We put ourselves on an emotional hamster track we can never
get to the end of. And we love the whole insane rat-race! The push and
pull of the bustling, grabbing, self-centered ego has become our substitute
for the soul, which we let peek out a few times a year at church or
synagogue or when we listen to classical music. Our desire to be “entertained”
by a movie or that it have high drama or a thrilling plot is part of
the same shallow, meaningless, endless quest for synthetic excitement,
glamour, stimulation. Bad art is organized around the same titillating,
animalistic emotions as bad living. There are valuable, good,
real emotions – truer, deeper, more authentic ways of being and feeling
and knowing – but the problem with Hollywood and television and newspapers and
the rest of the media is that they are devoted to presenting, manipulating,
and exalting the self-destructive, self-centered, artificial, trivial
feelings. In fact, as far as I can tell, movies and experiences organized
around ego-centered emotions are the ones people love the most. Just
like they love football games more than they love ballet. It’s because
the fake emotions plug into our reptilian brain stems and are reinforced
by a whole cultural system of programming. -Bad art is a vast emotional
recycling operation. It recycles pre-existing, mass-produced, artificial
feelings already out there in the culture. Good art creates entirely
new and different feelings – original, unexpected, surprising ones.

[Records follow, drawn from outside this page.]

A KEGG organism pathway
Organism: Prunus mume (Japanese apricot) (Eukaryotes > Plants > Eudicots > Rose family)

Reaction sequence 1:
(1) Geranylgeranyl diphosphate <=> ent-Copalyl diphosphate (R02068, EC 5.5.1.13). Catalysed by ent-copalyl diphosphate synthase: GA1 (103334237).
(2) ent-Copalyl diphosphate => ent-Kaurene. ent-Copalyl diphosphate <=> ent-Kaurene + Diphosphate (R05092, EC 4.2.3.19). Catalysed by ent-kaurene synthase: 103325592, 103325640, 103343621.
(3) ent-Kaurene => Kaur-16-en-18-ol. ent-Kaurene + [Reduced NADPH---hemoprotein reductase] + Oxygen <=> Kaur-16-en-18-ol + [Oxidized NADPH---hemoprotein reductase] + H2O (R06291, EC 1.14.14.86). Catalysed by ent-kaurene oxidase: 103320777, 103320921.
(4) Kaur-16-en-18-ol => Kaur-16-en-18-al. Kaur-16-en-18-ol + [Reduced NADPH---hemoprotein reductase] + Oxygen <=> Kaur-16-en-18-al + [Oxidized NADPH---hemoprotein reductase] + 2 H2O (R06292, EC 1.14.14.86). Catalysed by ent-kaurene oxidase: 103320777, 103320921.
(5) Kaur-16-en-18-al => Kaur-16-en-18-oic acid. Kaur-16-en-18-al + [Reduced NADPH---hemoprotein reductase] + Oxygen <=> Kaur-16-en-18-oic acid + [Oxidized NADPH---hemoprotein reductase] + H2O (R06293, EC 1.14.14.86). Catalysed by ent-kaurene oxidase: 103320777, 103320921.
(6) Kaur-16-en-18-oic acid => ent-7alpha-Hydroxykaur-16-en-19-oic acid. Kaur-16-en-18-oic acid + [Reduced NADPH---hemoprotein reductase] + Oxygen <=> ent-7alpha-Hydroxykaur-16-en-19-oic acid + [Oxidized NADPH---hemoprotein reductase] + H2O (R06294, EC 1.14.14.107). Catalysed by ent-kaurenoic acid monooxygenase: 103331385, 103331394, 103331395, 103336931, 103336981.
(7) ent-7alpha-Hydroxykaur-16-en-19-oic acid => Gibberellin A12 aldehyde. ent-7alpha-Hydroxykaur-16-en-19-oic acid + [Reduced NADPH---hemoprotein reductase] + Oxygen <=> Gibberellin A12 aldehyde + [Oxidized NADPH---hemoprotein reductase] + 2 H2O (R06295, EC 1.14.14.107). Catalysed by ent-kaurenoic acid monooxygenase: 103331385, 103331394, 103331395, 103336931, 103336981.
(8) Gibberellin A12 aldehyde => Gibberellin A12. Gibberellin A12 aldehyde + [Reduced NADPH---hemoprotein reductase] + Oxygen <=> Gibberellin A12 + [Oxidized NADPH---hemoprotein reductase] + H2O (R06297, EC 1.14.14.107). Catalysed by ent-kaurenoic acid monooxygenase: 103331385, 103331394, 103331395, 103336931, 103336981.

Reaction sequence 2:
(1) Gibberellin A12 => Gibberellin A15 open lactone. Gibberellin A12 + 2-Oxoglutarate + Oxygen <=> Gibberellin A15 open lactone + Succinate + CO2 (R06322, EC 1.14.11.12). Catalysed by gibberellin-44 dioxygenase: 103319463, 103319524, 103320299, 103331934, GA20OX2 (103333279), 103343562.
(2) Gibberellin A15 open lactone => Gibberellin A24. Gibberellin A15 open lactone + 2-Oxoglutarate + Oxygen <=> Gibberellin A24 + Succinate + CO2 + H2O (R06323, EC 1.14.11.12). Catalysed by gibberellin-44 dioxygenase: 103319463, 103319524, 103320299, 103331934, GA20OX2, 103343562.
(3) Gibberellin A24 => Gibberellin A9. Gibberellin A24 <=> Gibberellin A9 + CO2 (R06326, EC 1.14.11.12). Catalysed by gibberellin-44 dioxygenase: 103319463, 103319524, 103320299, 103331934, GA20OX2, 103343562.
(4) Gibberellin A9 => Gibberellin A4. Gibberellin A9 + 2-Oxoglutarate + Oxygen <=> Gibberellin A4 + Succinate + CO2 (R06336, EC 1.14.11.15). Catalysed by gibberellin 3beta-dioxygenase: 103320029, 103320030, GA3OX2 (103328005), 103330970, 103340995.
(5) New starting compound: Gibberellin A53 => Gibberellin A44 diacid. Gibberellin A53 + 2-Oxoglutarate + Oxygen <=> Gibberellin A44 diacid + Succinate + CO2 (R05097, EC 1.14.11.12). Catalysed by gibberellin-44 dioxygenase: 103319463, 103319524, 103320299, 103331934, GA20OX2, 103343562.
(6) Gibberellin A44 diacid => Gibberellin A19. Gibberellin A44 diacid + 2-Oxoglutarate + Oxygen <=> Gibberellin A19 + Succinate + CO2 + H2O (R03806, EC 1.14.11.12). Catalysed by gibberellin-44 dioxygenase: 103319463, 103319524, 103320299, 103331934, GA20OX2, 103343562.
(7) Gibberellin A19 => Gibberellin A20. Gibberellin A19 + 2 2-Oxoglutarate + 2 Oxygen <=> Gibberellin A20 + 3 CO2 + 2 Succinate + H2O (R03807, EC 1.14.11.12). Catalysed by gibberellin-44 dioxygenase: 103319463, 103319524, 103320299, 103331934, GA20OX2, 103343562.
(8) Gibberellin A20 => Gibberellin A1. Gibberellin A20 + 2-Oxoglutarate + Oxygen <=> Gibberellin A1 + Succinate + CO2 (R03009, EC 1.14.11.15). Catalysed by gibberellin 3beta-dioxygenase: 103320029, 103320030, GA3OX2, 103330970, 103340995.

Further reactions:
* (E,E)-Geranyllinalool <=> (E,E)-4,8,12-Trimethyltrideca-1,3,7,11-tetraene. (E,E)-Geranyllinalool + [Reduced NADPH---hemoprotein reductase] + Oxygen <=> (E,E)-4,8,12-Trimethyltrideca-1,3,7,11-tetraene + But-3-en-2-one + [Oxidized NADPH---hemoprotein reductase] + 2 H2O (R10562, EC 1.14.14.58). Catalysed by trimethyltridecatetraene/dimethylnonatriene synthase: 103334264, 103334265.
* ent-7alpha-Hydroxykaur-16-en-19-oic acid => 6beta,7beta-Dihydroxykaurenoic acid. ent-7alpha-Hydroxykaur-16-en-19-oic acid + [Reduced NADPH---hemoprotein reductase] + Oxygen <=> 6beta,7beta-Dihydroxykaurenoic acid + [Oxidized NADPH---hemoprotein reductase] + H2O (R06296, EC 1.14.14.107). Catalysed by ent-kaurenoic acid monooxygenase: 103331385, 103331394, 103331395, 103336931, 103336981.
* Gibberellin A4 => Gibberellin A34. Gibberellin A4 + 2-Oxoglutarate + Oxygen <=> Gibberellin A34 + Succinate + CO2 (R06338, EC 1.14.11.13). Catalysed by gibberellin 2beta-dioxygenase: LOC103321168 (103321168), LOC103321356 (103321356), LOC103323224 (103323224), GA2OX8 (103324491), LOC103325127 (103325127), LOC103325827 (103325827), LOC103327292 (103327292), LOC103342546 (103342546).
* Gibberellin A34 <=> Gibberellin A34-catabolite (R06342, EC 1.14.11.13). Catalysed by gibberellin 2beta-dioxygenase: LOC103321168, LOC103321356, LOC103323224, GA2OX8, LOC103325127, LOC103325827, LOC103327292, LOC103342546.
* Gibberellin A1 => Gibberellin A8. Gibberellin A1 + 2-Oxoglutarate + Oxygen <=> Gibberellin A8 + Succinate + CO2 (R03008, EC 1.14.11.13). Catalysed by gibberellin 2beta-dioxygenase: LOC103321168, LOC103321356, LOC103323224, GA2OX8, LOC103325127, LOC103325827, LOC103327292, LOC103342546.
* Gibberellin A8 <=> Gibberellin A8-catabolite (R06345, EC 1.14.11.13). Catalysed by gibberellin 2beta-dioxygenase: LOC103321168, LOC103321356, LOC103323224, GA2OX8, LOC103325127, LOC103325827, LOC103327292, LOC103342546.
* Gibberellin A20 => Gibberellin A29. Gibberellin A20 + 2-Oxoglutarate + Oxygen <=> Gibberellin A29 + Succinate + CO2 (R03809, EC 1.14.11.13). Catalysed by gibberellin 2beta-dioxygenase: LOC103321168, LOC103321356, LOC103323224, GA2OX8, LOC103325127, LOC103325827, LOC103327292, LOC103342546.
* Gibberellin A29 <=> Gibberellin A29-catabolite (R06344, EC 1.14.11.13). Catalysed by gibberellin 2beta-dioxygenase: LOC103321168, LOC103321356, LOC103323224, GA2OX8, LOC103325127, LOC103325827, LOC103327292, LOC103342546.
* Gibberellin A9 => Gibberellin A51. Gibberellin A9 + 2-Oxoglutarate + Oxygen <=> Gibberellin A51 + Succinate + CO2 (R06337, EC 1.14.11.13). Catalysed by gibberellin 2beta-dioxygenase: LOC103321168, LOC103321356, LOC103323224, GA2OX8, LOC103325127, LOC103325827, LOC103327292, LOC103342546.
* Gibberellin A51 <=> Gibberellin A51-catabolite (R06343, EC 1.14.11.13). Catalysed by gibberellin 2beta-dioxygenase: LOC103321168, LOC103321356, LOC103323224, GA2OX8, LOC103325127, LOC103325827, LOC103327292, LOC103342546.

This pathway is Diterpenoid biosynthesis - Prunus mume (Japanese apricot).
KEGG pathway pmum00904
Class: Metabolism > Metabolism of terpenoids and polyketides

Modules complete in this genome:
* Gibberellin A12 biosynthesis, plants, GAPP => GA12 (M00927)
* Gibberellin A4/A1 biosynthesis, plants, GA12/GA53 => GA4/GA1 (M00928)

If that is hard to understand, all I can say is that my Leigh book has
more than you want to know about this subject. It’s also what I was
trying to explain in my Cassavetes books when I argued that his work
– like all great art – asks us to think and feel in fresh ways. Nothing
is prefabricated or plastic.
But I’ve discovered it is a hard concept to get across. When
I call the feelings in other films fake, my students get confused.
They say people really feel these emotions. Their pulses really
beat faster during the ending of The Matrix. They really
cry at the end of Titanic. They really care who wins
in Erin Brockovich. They really feel elated when a villain
gets blown up in the Star Wars movies. In life, people really
get choked up when they put an American flag in front of their house
or a yellow ribbon on their car. And my students are right. To the people
who experience these feelings, they are real. But that doesn’t
mean they aren’t fake. Maybe it would be better to call them mental
emotions, since they are created by our thoughts. They are in our
heads. That’s what’s wrong with them. They represent postures, stances,
and attitudes that make us feel good about ourselves. Even as we torture
ourselves by casting ourselves in this endless, draining struggle, these
emotions flatter us because they inflate our importance. We struggle
so we can feel we are getting ahead. We keep up with the Joneses so
we can feel superior to them. Even as it hurts them, people love to
create self-justifying emotional dramas this way.
Bad movies play on our emotional weaknesses, but great ones
can move us beyond these clichés or show us their limitations. But you
can’t look to Hollywood for that kind of movie. Look at Bresson’s
Lancelot or Femme Douce. Look at Dreyer’s Day of Wrath
or Gertrud. Or look at Cassavetes’ Faces, Leigh’s
Abigail’s Party, Rappaport’s Local Color, or Noonan’s
The Wife – four absolutely brilliant, extended dissections of
the emotional unreality we imprison ourselves within. These films reveal
how pervasive and self-destructive fake feelings are.